Ok, the problem with doing analysis at 2:30 am on Friday night, like I did early this morning, is that you lose a certain amount of recall and precision! When I got up today, I immediately recalled that while I don't own an original of the Artempo Carolina Shout, I DO own an original of the OTHER JPJ original instrumental that he made for Artempo in 1918 (by the way, we keep saying 1918, but the only thing we know for sure is that the roll was released in February 1918 - could have been recorded in late 1917) - which is his waltz "Eccentricity".

It stands to reason that this roll was perforated with the same equipment as Artempo 12975. And, lo and behold, the thing IS perforated with a really large advance! This is the world's easiest roll to measure the advance, because they used a round punch with no overlap at all - every row is separate and easy to see. So 12975 certainly looks just like this:

And this (the tempo mark and the start of the expression line):

And look at the perforation pattern! Every row is discrete and an easy thing to count:

So I scanned a tiny bit of that long note there (note that the music is going right to left in that image), and measured as carefully as I could the spacing from row to row over 14 rows. The grid I put on there is 0.1", and you can see that the row spacing is just a hair over 0.1". By the time you get from right to left to 14 rows over, it's about 14.3 X 0.1" = 1.43", which yields an advance of 0.102" per row. This is completely consistent with what I had estimated early this morning from measurements on the BluesTone recut of Artempo 12975, and leads to the conclusion that the Artempo perforator at this time used an advance of just over 100 mils per row. So with only 4 rows per quarter note, nothing approaching a triplet is possible and the resolution is indeed only a sixteenth note!

Now, the waltz is arranged a little differently than the fox-trot, not surprisingly.
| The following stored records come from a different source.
Paper: PMC7590468
Gene lists read by software from the paper's tables and supplementary files (Rummagene). Names were converted to human gene symbols, whatever the organism studied; row order is not kept.

Column: 12920_2020_Article_813.nxml--GENE
Caption: Screening of genes known to cause POF (Additional file **1**)  Potential causal variants detected in 8 patients with POF by whole-exome sequencingcDNAEIF2B3ERCC6HFM1MCM8MCM9PRE PLSALL4TG
Genes (7): HFM1, ERCC6, MCM9, SALL4, MCM8, EIF2B3, TG

Column: 12920_2020_813_MOESM1_ESM.xlsx-Table_S1-Table_S1_List_of_POF_POI_genes_131
Caption: deleterious variants, and functional annotation were conducted to identify potential POF causative variants (Fig. **1**)  Additional file 1: Table S1. List of POF/POI genes (131). List of candidate POF genes obtained from four public databases (DisGeNET, Monarch, MalaCards and NCBI:Gene) that collect genes and variants associated with human disease. Table S2. Primers used for confirming selected variants. Table S3. Genes with identical rare variants (MAF ≤ 0.01) detected in more than one individual. Table S4. Identical coding variants found in two or more individuals via whole-exome sequencing. VEST analysis generates values between 0 and 1, and scores ≥ 0.5 were classified as pathogenic variants and those < 0.5 as benign. CADD analysis generates a PHRED-like scaled value. Scores ≥ 20 were classified as pathogenic variants and those < 20 as benign. Variants satisfying both CADD ≥ 20 and VEST ≥ 0.5 were classified as pathogenic
Genes (123): LMNA, NBN, VEGFA, TWNK, BRD2, TSHB, PCMT1, SELENBP1, ACSL6, CDKN1B, MSH5, AR, DCAF17, EIF2B2, ACTB, STAG3, MRPS22, FOXE1, ACVR2B, TGFBR3, INHBB, NR5A1, EIF2B4, POF1B, SDCCAG8, EIF2B5, SPIDR, KDR, MTHFR, AIRE, NFE2L2, FST, AIP, TP63, LHX8, DIAPH2, MSH4, DACH2, HELQ, ADAMTS19, NANOS3, ESR1, BRCA1, INVS, DAZL, GALT, XPNPEP2, PRL, CYP2C19, AARS2, AFF2, AMHR2, COL1A1, POU5F1, FOXL2, FANCF, LAMC1, TYMS, SGO2, PMM2, USP8, PREPL, NPHP3, ADIPOQ, ACTN4, WT1, FANCA, GDF9, PCSK1, EIF2B3, MCM9, TG, BCKDHB, CYP2B6, HFM1, FOXO3, WDR19, CD38, GPR3, MTRR, SKP2, WNT4, ERCC6, EIF2B1, CEP290, FSHR, FOXO4, FIGLA, LARS2, EXO1, MCM8, HSD17B4, SALL4, NLRP5, BMP15, AMH, DMC1, POLG, KITLG, RIN2, ERAL1, PSMC3IP, SYCE1, PABPC5, USP9X, SPO11, IQCB1, CEP164, NPHP4, NOBOX, ADAMTS16, NUP107, CYP19A1, HSPA5, CITED2, FANCM, INHA, CXCL12, FMR1, IFT54, NPHP1, PGRMC1, RCBTB1

Column: 12920_2020_813_MOESM1_ESM.xlsx-Table_S2-Table_S2_Primers_used_for_confirming_selected_variants
Genes (9): HBP1, ERCC6, SALL4, MCM9, EIF2B3, MCM8, PREPL, HFM1, TG

Column: 12920_2020_813_MOESM1_ESM.xlsx-Table_S3-Unnamed_1
Genes (13): PDCL2, MROH7, ATP13A4, RNF216, ENPP6, SIRT5, ARHGEF3, TOR3A, CCN6, TRUB1, CEP295, ABCA5, HOXA4

Column: 12920_2020_813_MOESM1_ESM.xlsx-Table_S3-Unnamed_2
Genes (13): ABCB5, YIPF7, ATF7IP, LMO7, RUFY2, SLC28A1, FBXO47, CHST12, PPP1R36, TRPM7, TTN, MTIF2, FCRL3

Column: 12920_2020_813_MOESM1_ESM.xlsx-Table_S3-Unnamed_3
Genes (13): S1PR3, USP53, CWF19L2, SLC3A1, PRRC2C, CAPRIN2, LRRN3, ZBTB26, NT5C1B-RDH14, FDXACB1, ADAM21, GOLGA4, ZFHX4

Column: 12920_2020_813_MOESM1_ESM.xlsx-Table_S3-Unnamed_4
Genes (10): SDK1, ADAMTSL1, LMBRD1, PTPRG, MAML3, FER1L6, CYP4F12, SYNJ1, VPS13C, CCNJ

Column: 12920_2020_813_MOESM1_ESM.xlsx-Table_S3-Unnamed_5
Genes (11): AMPD3, QRFPR, TCF7, VPS33B, OR51S1, PCOLCE2, CDS1, SEMA6D, METTL21A, DCC, GPLD1

Column: 12920_2020_813_MOESM1_ESM.xlsx-Table_S3-Unnamed_6
Genes (11): SHKBP1, DCT, AP4B1, RELN, INTS14, TRAM1, HNRNPUL2, SGCA, MICAL2, PDC, CEP162

Column: 12920_2020_813_MOESM1_ESM.xlsx-Table_S4-Table_S4_Identical_coding_variants_found_in_two_or_more_individuals_via_whole-exome_sequencing
Genes (71): YIPF7, CCNJ, PCOLCE2, MICAL2, LMBRD1, PDC, TTN, PRRC2C, SLC3A1, INTS14, PPP1R36, CEP295, OR51S1, PDCL2, MAML3, TCF7, VPS13C, SLC17A1, ATP13A4, CWF19L2, TRAM1, AP4B1, MTIF2, SIRT5, MROH7, SYNJ1, ATF7IP, SEMA6D, SGCA, FCRL3, FER1L6, GPLD1, ENPP6, S1PR3, CYP4F12, LRRN3, USP53, METTL21A, TRUB1, CEP162, HOXA4, DCC, ARHGEF3, FDXACB1, TOR3A, ABCB5, ZFHX4, SHKBP1, CDS1, CAPRIN2, ADAMTSL1, CHST12, TRPM7, GOLGA4, VPS33B, AMPD3, ADAM21, FBXO47, NT5C1B-RDH14, CCN6, RNF216, QRFPR, RELN, DCT, LMO7, SDK1, ZBTB26, RUFY2, ABCA5, HNRNPUL2, PTPRG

Look at a little bit where the music is a dotted rhythm, in the last four bars of the first strain, and just count rows. Again, note that the music proceeds right to left in this photo. You can see that the uneven rhythm is: long note 4 rows, short note 2 rows. Then again, then again. So it's 6 rows per quarter note, and a total of 18 rows per measure. This allows triplet swing, so this arrangement is really in 9/8 time. This does not allow division of a quarter note into 4 sixteenths, however. The marked paper speed of 8 feet per minute ("Tempo" 80) thus yields a musical tempo of: 3 beats/measure X 6 rows per beat X 0.102" per row = 1.836" per measure, at the marked paper speed of 8 feet per minute, or 96 inches per minute, so 96 inches/minute divided by 1.836 inches/measure = 52.3 measures per minute, or if you take the waltz in 3 instead of 1, that's 157 quarter notes per minute. If you put this on your metronome and sing the tune along with it, that's a very reasonable tempo for this waltz.


Update September 2022

Through the courtesy of a well-known collector and JPJ expert, I had the opportunity to examine an original of the Artempo Carolina Shout and to make measurements to test the hypothesis that it has the same advance as the Artempo Eccentricity Waltz roll. Here is a closeup of a few perforations laid against a ruler:

It is easy to judge that the advance is as close to one tenth of an inch per row as can be determined from the examination of just this section. Making measurements in Illustrator on this image also leads to the conclusion that the Artempo perforator was intended to have an advance of 0.1" per row. Thus the conclusions arrived at from the BluesTone recut calibrated against the Eccentricity Waltz original are verified.